Yours, - A Review by Lucy Davidson

It’s not often that you receive a handwritten letter. It is even more rare to receive one from someone that you’ve never met. Strangest of all is to receive a letter that discusses events you don’t recognise from someone you don’t know with an accompanying trinket (in my case, a beer mat from Edinburgh’s Panda & Sons). And yet, that’s exactly what landed on my doorstep a few days ago.
This is the premise of Jennifer Galt’s Yours, a remote theatrical experience as part of Framework Theatre’s Spring Season that, rather than being played to an audience in a theatre, relies upon what is unsaid, unseen and unheard via a collection of seemingly unconnected notes to reach its audience.
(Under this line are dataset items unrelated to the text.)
Histidine metabolism in Thermodesulfovibrio yellowstonii (strain ATCC 51303 / DSM 11347 / YP87)
Subsystem of Path2Models BMID000000141137, a genome-scale metabolic model of Thermodesulfovibrio yellowstonii (strain ATCC 51303 / DSM 11347 / YP87). It holds 8 reactions and 8 genes.
The model assigns no subsystems; reactions are grouped by the KEGG pathway of their KEGG reaction. Arrows are two-way because the pipeline did not curate directions.

- ATP + 5-phosphoribosyl diphosphate <-> diphosphate(3-) + 1-(5-phospho-D-ribosyl)-ATP in the intracellular. 1-(5-phospho-D-ribosyl)-ATP:diphosphate phospho-alpha-D-ribosyl-transferase (EC 2.4.2.17), encoded by hisG [THEYE_A0436].
- 3-(imidazol-4-yl)-2-oxopropyl phosphate(2-) + L-glutamate <-> L-histidinol phosphate(1-) + 2-oxoglutarate in the intracellular. 5-Amino-2-oxopentanoate:2-oxoglutarate aminotransferase (EC 2.6.1.9), encoded by hisC [THEYE_A0971] or hisC [THEYE_A1764].
- 3-(imidazol-4-yl)-2-oxopropyl phosphate(2-) + H2O <-> D-erythro-1-(imidazol-4-yl)glycerol 3-phosphate(2-) in the intracellular. D-erythro-1-(Imidazol-4-yl)glycerol 3-phosphate hydro-lyase (EC 4.2.1.19), encoded by hisB [THEYE_A0970].
- H(+) + D-erythro-1-(imidazol-4-yl)glycerol 3-phosphate(2-) + 5-amino-1-(5-phospho-D-ribosyl)imidazole-4-carboxamide(2-) + L-glutamate <-> 5-[(5-phospho-1-deoxy-D-ribulos-1-ylimino)methylamino]-1-(5-phospho-D-ribosyl)imidazole-4-carboxamide + L-glutamine zwitterion in the intracellular. R04558 (EC 2.4.2.-, 4.1.3.-), encoded by hisF [THEYE_A1958] or hisH [THEYE_A0070].
- 1-(5-phospho-D-ribosyl)-5-[(5-phospho-D-ribosylamino)methylideneamino]imidazole-4-carboxamide(4-) <-> 5-[(5-phospho-1-deoxy-D-ribulos-1-ylimino)methylamino]-1-(5-phospho-D-ribosyl)imidazole-4-carboxamide in the intracellular. N-(5'-Phospho-D-ribosylformimino)-5-amino-1- (5''-phospho-D-ribosyl)-4-imidazolecarboxamide ketol-isomerase (EC 5.3.1.16), encoded by hisA [THEYE_A1955].
- 1-(5-phospho-D-ribosyl)-5-[(5-phospho-D-ribosylamino)methylideneamino]imidazole-4-carboxamide(4-) <-> 1-(5-phosphoribosyl)-5'-AMP + H2O in the intracellular. 1-(5-phospho-D-ribosyl)-AMP 1,6-hydrolase (EC 3.5.4.19), encoded by hisI [THEYE_A0786].
- H2O + L-histidinal + NAD(+) <-> 2 H(+) + NADH(2-) + L-histidine zwitterion in the intracellular. L-histidinal:NAD+ oxidoreductase (EC 1.1.1.23), encoded by hisD [THEYE_A1817].
- H(+) + NADH(2-) + L-histidinal <-> L-histidinol(1+) + NAD(+) in the intracellular. L-Histidinol:NAD+ oxidoreductase (EC 1.1.1.23), encoded by hisD [THEYE_A1817].

Genes: hisG, hisD, hisC, hisB, hisA, hisI, hisF, hisH
Gut microbiome atlas model msp_0501: Vitamin B6 metabolism
Organism: Megasphaera elsdenii (metagenomic species pangenome msp_0501)
5 reactions.
The model file names no subsystems; reactions are grouped by the subsystem or pathway that their identifiers have in BiGG, VMH, KEGG or MetaCyc.

reaction | equation | compartment | EC | gene rule | PMID
ATP:pyridoxal 5'-phosphotransferase | ATP + Pyridoxal -> ADP + Pyridoxal phosphate | cytosol | 2.7.1.35 | - | -
ATP:pyridoxal 5'-phosphotransferase | ATP + Pyridoxol -> ADP + Pyridoxine phosphate | cytosol | 2.7.1.35 | - | -
ATP:pyridoxal 5'-phosphotransferase | ATP + PM -> ADP + Pyridoxamine phosphate | cytosol | 2.7.1.35 | - | -
O-Phospho-4-hydroxy-L-threonine:2-oxoglutarate aminotransferase | 2-Oxoglutarate + 4-(Phosphonooxy)-threonine <-> L-Glutamate + 2-Oxo-3-hydroxy-4-phosphobutanoate | cytosol | 2.6.1.52 | - | -
O-Phospho-4-hydroxy-L-threonine phospho-lyase (adding water) | H2O + 4-(Phosphonooxy)-threonine -> Phosphate + H+ + 4-Hydroxy-L-threonine | cytosol | 4.2.3.1 | - | -
One subsystem of ecoli (jotech/gapseq), a genome-scale metabolic model of an organism or community that the file does not name: 16 reactions and 4 genes.

1. L-Aspartate:2-oxoglutarate aminotransferase, EC 2.6.1.1, 2.6.1.57, 2.6.1.27
   2-Oxoglutarate + L-Aspartate <-> L-Glutamate + Oxaloacetate  (cytosol)
   Genes: NP_415448.1 or NP_418478.1 or YP_026247.1
   KEGG R00355; MetaNetX MNXR96079

2. L-Tryptophan:2-oxoglutarate aminotransferase, EC 2.6.1.1, 2.6.1.57, 2.6.1.27
   2-Oxoglutarate + L-Tryptophan <-> L-Glutamate + Indolepyruvate  (cytosol)
   Genes: NP_415448.1 or NP_418478.1 or YP_026247.1
   KEGG R00684; MetaNetX MNXR104947

3. L-Phenylalanine:2-oxoglutarate aminotransferase, EC 2.6.1.1, 2.6.1.57, 2.6.1.27
   2-Oxoglutarate + L-Phenylalanine <-> L-Glutamate + Phenylpyruvate  (cytosol)
   Genes: NP_415448.1 or NP_418478.1 or YP_026247.1
   MetaNetX MNXR102631

4. L-Tyrosine:2-oxoglutarate aminotransferase, EC 2.6.1.1, 2.6.1.57, 2.6.1.27
   2-Oxoglutarate + L-Tyrosine <-> L-Glutamate + p-hydroxyphenylpyruvate  (cytosol)
   Genes: NP_415448.1 or NP_418478.1 or YP_026247.1
   KEGG R00734; MetaNetX MNXR105000

5. L-Cysteine:2-oxoglutarate aminotransferase, EC 2.6.1.1, 2.6.1.57, 2.6.1.27
   2-Oxoglutarate + L-Cysteine <-> L-Glutamate + Mercaptopyruvate  (cytosol)
   Genes: NP_415448.1 or NP_418478.1 or YP_026247.1
   KEGG R00895, R00896; MetaNetX MNXR96990

6. L-Cysteate:2-oxoglutarate aminotransferase, EC 2.6.1.1, 2.6.1.57, 2.6.1.27
   2-Oxoglutarate + L-Cysteate <-> L-Glutamate + 3-Sulfopyruvate  (cytosol)
   Genes: NP_415448.1 or NP_418478.1 or YP_026247.1
   KEGG R02433; MetaNetX MNXR95161

7. 3-Sulfino-L-alanine:2-oxoglutarate aminotransferase, EC 2.6.1.1, 2.6.1.57, 2.6.1.27
   2-Oxoglutarate + 3-Sulfinoalanine <-> L-Glutamate + 3-Sulfinopyruvate  (cytosol)
   Genes: NP_415448.1 or NP_418478.1 or YP_026247.1
   KEGG R02619; MetaNetX MNXR107620

8. 5-Hydroxy-L-tryptophan:2-oxoglutarate aminotransferase, EC 2.6.1.1, 2.6.1.57, 2.6.1.27
   2-Oxoglutarate + 5-Hydroxy-L-tryptophan <-> L-Glutamate + 5-Hydroxyindolepyruvate  (cytosol)
   Genes: NP_415448.1 or NP_418478.1 or YP_026247.1
   MetaNetX MNXR107675

9. L-erythro-4-Hydroxyglutamate:2-oxoglutarate aminotransferase, EC 2.6.1.1, 2.6.1.57, 2.6.1.27
   2-Oxoglutarate + (2S,4R)-2-amino-4-hydroxypentanedioate <-> L-Glutamate + (2R)-2-hydroxy-4-oxopentanedioate  (cytosol)
   Genes: NP_415448.1 or NP_418478.1 or YP_026247.1

10. 4-hydroxyphenyllactate:NAD+ oxidoreductase, EC 1.1.1.110
   NAD + HPL <-> H+ + NADH + p-hydroxyphenylpyruvate  (cytosol)
   Genes: NP_415898.1
   KEGG R03336; MetaNetX MNXR94842

11. (R)-3-(4-hydroxyphenyl)lactate:NAD+ 2-oxidoreductase, EC 1.1.1.110
   NAD + (R)-3-(4-Hydroxyphenyl)lactate <-> H+ + NADH + p-hydroxyphenylpyruvate  (cytosol)
   Genes: NP_415898.1
   KEGG R03337; MetaNetX MNXR108103

12. 4-Hydroxyphenyllactate:NADP+ oxidoreductase, EC 1.1.1.110
   NADP + HPL <-> H+ + NADPH + p-hydroxyphenylpyruvate  (cytosol)
   Genes: NP_415898.1
   KEGG R03338; MetaNetX MNXR108104

13. (R)-3-(4-hydroxyphenyl)lactate:NADP+ 2-oxidoreductase, EC 1.1.1.110
   NADP + (R)-3-(4-Hydroxyphenyl)lactate <-> H+ + NADPH + p-hydroxyphenylpyruvate  (cytosol)
   Genes: NP_415898.1
   KEGG R03339; MetaNetX MNXR108105

14. Phenyllactate:NAD+ oxidoreductase, EC 1.1.1.110
   NAD + PLCT <-> H+ + NADH + Phenylpyruvate  (cytosol)
   Genes: NP_415898.1
   MetaNetX MNXR106955

15. Phenyllactate:NADP+ oxidoreductase, EC 1.1.1.110
   NADP + PLCT <-> H+ + NADPH + Phenylpyruvate  (cytosol)
   Genes: NP_415898.1
   MetaNetX MNXR106956

16. Indolelactate:NAD+ oxidoreductase, EC 1.1.1.110
   NAD + Indolelactate <-> H+ + NADH + Indolepyruvate  (cytosol)
   Genes: NP_415898.1
   KEGG R01971; MetaNetX MNXR107253

Genes: NP_415448.1, NP_418478.1, YP_026247.1, NP_415898.1

Subsystem: PWY-8017-2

My letter was one of many of Galt’s collection written by strangers, to strangers. The rest are cleverly available online via QR code which grants access to a digital archive of letters that are scattered across the screen. Some of the writing is illustrated with accompanying doodles, some are written as if hurriedly on a diagonal and others are eerily beautiful in their restrained and uniform hand.
My letter, addressed to an unknown Anna, appears to come from a spurned or jealous lover who is furious at the attention her male companion has paid to the reader while in a bar or restaurant. This theme of yearning, missed connections and absent friends and lovers is present throughout each of Galt’s delicately-written and keenly-observed notes.
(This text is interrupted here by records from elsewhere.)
Lysine degradation in an organism or community that the file does not name
Subsystem of initial_model (xw685813-arch/ecixeh674), a genome-scale metabolic model of an organism or community that the file does not name. It holds 4 reactions and 3 genes.
The model file names no subsystems; reactions are grouped by the subsystem or pathway that their identifiers have in BiGG, VMH, KEGG or MetaCyc.

1. Butanoyl-CoA:(acceptor) 2,3-oxidoreductase, EC 1.3.1.44, 1.3.8.1
   NADH + H+ + Crotonyl-CoA => NAD + Butyryl-CoA  (cytosol)
   Genes: Y3.CDS.1921

2. L-lysine carboxy-lyase (cadaverine-forming), EC 4.1.1.18
   L-Lysine + H+ => CO2 + Cadaverine  (cytosol)
   Genes: Y3.CDS.2613

3. 6-Amino-2-oxohexanoate cyclation
   2-Oxo-6-aminocaproate => H2O + H+ + delta1-Piperideine-2-carboxylate  (cytosol)

4. 5-Aminopentanamide amidohydrolase, EC 3.5.1.30
   H2O + 5-Aminopentanamide => NH3 + 5-Aminopentanoate  (cytosol)
   Genes: Y3.CDS.2801

Genes: Y3.CDS.1921, Y3.CDS.2613, Y3.CDS.2801
fwgem Ectocarpus sp6 SP: diphthamide biosynthesis I (archaea)
Organism: Ectocarpus
3 reactions and 6 genes.

1. RXN-11371
   S-adenosyl-L-methionine + an L-histidine-[translation elongation factor 2] → a 2-[(3S)-3-amino-3-carboxypropyl]-L-histidine-[translation elongation factor 2] + S-methyl-5'-thioadenosine + H+  (cytosol)
   Genes: (Ecto_sp6_S_contig68_15703_1) or (Ecto_sp6_S_contig72_16378_1) or (Ecto_sp6_S_contig108_1126_1) or (Ecto_sp6_S_contig9_18250_1)

2. diphthine synthase (RXN-14326)
   3 S-adenosyl-L-methionine + a 2-[(3S)-3-amino-3-carboxypropyl]-L-histidine-[translation elongation factor 2] → a diphthine-[translation elongation factor 2] + 3 S-adenosyl-L-homocysteine + 3 H+  (cytosol)
   Genes: Ecto_sp6_S_contig125_2424_1

3. diphthamide synthase (DIPHTINE--AMMONIA-LIGASE-RXN)
   a diphthine-[translation elongation factor 2] + ammonium + ATP → H+ + a diphthamide-[translation elongation factor 2] + AMP + diphosphate  (cytosol)
   Genes: Ecto_sp6_S_contig75_16571_1

Genes: Ecto_sp6_S_contig75_16571_1, Ecto_sp6_S_contig68_15703_1, Ecto_sp6_S_contig72_16378_1, Ecto_sp6_S_contig108_1126_1, Ecto_sp6_S_contig9_18250_1, Ecto_sp6_S_contig125_2424_1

Observational quips about strangers on trains or buses complement angry scrawls that have been borne out of seemingly sharp exchanges between the author and its intended recipient. Deeper, more intimate letters also fantasise about falling in love - but strictly from a distance - or imagine the freedom that might come with missing your stop on the train and allowing yourself to be taken somewhere far away.
Sentences that discuss god, death and love purposefully examine various corners of human emotion without committing to anything or giving much away. The effect is that we, as the reader, are left to almost literally read between the smudged lines of each story and consider where we position ourselves in relation to what is - and isn’t - presented to us.
This level of restraint and distance is what makes Galt’s writing so effective and poignant, since we are left with the juxtaposition between the author’s anonymity and the quiet familiarity of the hand-written and first-person address. Online, readers are invited to give something back by writing their own letter. I’d like there to be even more, such as a way of adding our own responses to each note, or an almost interactive online element that uncovers connections or hidden meanings.
However, perhaps that’s the point: stones will always be left unturned, connections are regularly missed and stories often refuse to tie themselves up. It’s how we respond to them that shapes who we are.
A review by Lucy Davidson, as part of Framework's Theatre Writers Pilot Scheme.